IANAL but if you tried to sue the senate I'm betting you'd get thrown out for lack of standing so fast it'd make your head spin. Your lawyers might even get sanctioned that's how dumb an idea that is.

euphronius
Feb 18, 2009

foobardog posted:

No, it's not, at least that's not what constitutional law/unconstitutional usually means. The Senate's interpretation of the Constitution doesn't mean poo poo, only the Supreme Court's does. For example, filibustering appears nowhere in the Constitution, and since the Supreme Court has generally stayed out of controlling how Congress runs its business, they're not going to strike it down.

You can argue it works against the functioning of government, and be completely right, but the whole scheme is based around each branch having a way to be an rear end in a top hat to the other branches and keeping them from doing what they want to do on their own (that is, checks and balances). There's not a requirement that they must go along with the other branches, and in fact, them stymieing other branches is often well within their job.
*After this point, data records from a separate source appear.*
Fhl1
Organism: Rattus norvegicus (translated from human by orthology)
Identifier: A0A8I6A745

Regulation collected from pathway and interaction resources:
- Ring1 (E3 ubiquitin-protein ligase RING1) activates Fhl1 [Cui2007, HPRD, Lit-BM-17, NetPath, SIGNOR, SPIKE, Wang; PMID 15710417, 14999091]
- A0A8I6AJT7 inhibits Fhl1 [SIGNOR; PMID 17509614]
- A6JHH9 acts on Fhl1 [SPIKE; PMID 18073142]
- Src (Proto-oncogene tyrosine-protein kinase Src) activates Fhl1 [PhosphoSite, REACH, SIGNOR, Sparser; PMID 29434030]
- Signalling regulators without a cited paper, each inhibits Fhl1: Cfhr2 [KEGG]
- Signalling regulators without a cited paper, each activates Fhl1: Tgfbr2 [Wang]
- A0A0G2JSI8 regulates transcription of Fhl1 [HTRIdb; PMID 20610535]
- A6JHH9 induces transcription of Fhl1 [ExTRI, NTNU.Curated, TRRUST, DoRothEA confidence D; PMID 18073142]
- E2f4 regulates transcription of Fhl1 [HTRIdb; PMID 17531812]
- Hoxd13 induces transcription of Fhl1 [ExTRI, GEREDB, TRRUST, DoRothEA confidence D; PMID 18758158]
- Transcription factors without a cited paper, each regulates transcription of Fhl1: A6HC66 [TFe, DoRothEA confidence A]
- Binding partners, no direction known: Akap12 [HINT, IntAct, Lit-BM-17; PMID 35271311, 21900206, 23414517]; Fhl2 [HPRD, SPIKE; PMID 12432079, 16713569]; Hivep3 [Cui2007, HPRD, Lit-BM-17, Wang; PMID 14999091]; Mybpc1 [HINT, HPRD, Lit-BM-17; PMID 16407297, 23414517]; Prnp [HINT, Lit-BM-17, SPIKE; PMID 18482256, 28671123]
Solute transport > primary active transport > ABC superfamily > ABC1 family
Beta vulgaris, MapMan bin assignment (PLAZA 5.0)

Identifier: 24.1.3.1
Parent terms: is a Solute transport > primary active transport > ABC superfamily
Child terms with annotated genes: Solute transport > primary active transport > ABC superfamily > ABC1 family > subfamily ABCB transporter (16); Solute transport > primary active transport > ABC superfamily > ABC1 family > subfamily ABCC transporter (18); Solute transport > primary active transport > ABC superfamily > ABC1 family > subfamily ABCD transporter (2)

Solute transport > primary active transport > ABC superfamily > ABC1 family > subfamily ABCB transporter (16):
EL10Ac2g03452, EL10Ac4g07779, EL10Ac8g18342, EL10Ac7g16637, EL10Ac5g11160, EL10Ac8g19280, EL10Ac7g16904, EL10Ac4g08864, EL10Ac2g02893, EL10Ac5g12060, EL10Ac6g13805, EL10Ac2g02969, EL10Ac9g21738, EL10Ac1g02161, EL10Ac8g18384, EL10Ac8g19804

Solute transport > primary active transport > ABC superfamily > ABC1 family > subfamily ABCC transporter (18):
EL10Ac8g19600, EL10Ac5g10860, EL10Ac9g22203, EL10Ac5g10851, EL10Ac3g06604, EL10Ac5g12858, EL10Ac5g10854, EL10Ac6g13223, EL10Ac5g12864, EL10Ac1g00700, EL10Ac7g17312, EL10Ac7g17461, EL10Ac3g05365, EL10Ac3g05363, EL10Ac6g13426, EL10Ac9g21953, EL10Ac7g17696, EL10Ac7g17462

Solute transport > primary active transport > ABC superfamily > ABC1 family > subfamily ABCD transporter (2):
EL10Ac2g03607 EL10As8g23855
Organism: Solanum lycopersicum
Source: MapMan bin assignment (MapMan store resource 539)

ATG8-binding cargo receptor activities (11):
- LOC101244402 (UBX domain-containing protein)
- LOC101253026 (ATG8-interacting protein 1-like)
- LOC101254474 (plant UBX domain-containing protein 7)
- LOC101254702 (protein JOKA2)
- LOC101256948 (uncharacterized LOC101256948)
- LOC101260247 (uncharacterized LOC101260247)
- LOC101264446 (uncharacterized LOC101264446)
- LOC101268268 (protein JOKA2)
- LOC104645843 (uncharacterized LOC104645843)
- Solyc01g094770
- Solyc08g082050

ATG8/12-activating E1 (1):
- LOC101246793 (ubiquitin-like modifier-activating enzyme atg7)

ATG12-ATG5-ATG16 conjugation system (5):
- LOC101259616 (ubiquitin-like protein ATG12)
- Solyc02g036380
- LOC101262344 (ubiquitin-like-conjugating enzyme ATG10)
- Solyc03g111740
- Solyc06g043140

ATG8-phosphatidylethanolamine conjugation system (8):
ATG8a LOC100736469 LOC100736470 LOC101249556 LOC101249673 LOC101251945 LOC101253062 Solyc10g006270

Membrane shuttling (12):
LOC101254240, LOC101254295, LOC101255009, LOC101256401, LOC101260283, LOC101260820, Solyc01g099400, Solyc04g076720, Solyc06g048510, Solyc07g064060, Solyc08g074340, Solyc12g005230

MapMan bin: Protein homeostasis > autophagy > phagophore expansion
Identifier: 19.3.3
Parent terms: is a Protein homeostasis > autophagy
Child terms with annotated genes: Protein homeostasis > autophagy > phagophore expansion > ATG8-binding cargo receptor activities (11); Protein homeostasis > autophagy > phagophore expansion > ATG8/12-activating E1 protein (ATG7) (1); Protein homeostasis > autophagy > phagophore expansion > ATG12-ATG5-ATG16 conjugation system (5); Protein homeostasis > autophagy > phagophore expansion > ATG8-phosphatidylethanolamine conjugation system (8); Protein homeostasis > autophagy > phagophore expansion > membrane shuttling (12)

That's extremely wrong. congress and the president are co equal branches with the Supreme Court and their interpretation is equally valid except in the extreme fringe cases of judicial review.

The practice of government over time has always informed "constitutionality" and in jurisdictions without written constitution are even more important, for example. Constitutional law is way broader than the dry words written in the Constitution. Don't let he fact that out foundational written document is called the "Constitution" confuse you from the fact that many sources inform American constitutional law.

euphronius
Feb 18, 2009

foobardog posted:






Right, but that's purely due to it being more reasonable politically, it has nothing to do with that being more "constitutional".


No.

A vacancy on the sc has never happened in a lame duck period so the senate would be acting in the first instance. So fine.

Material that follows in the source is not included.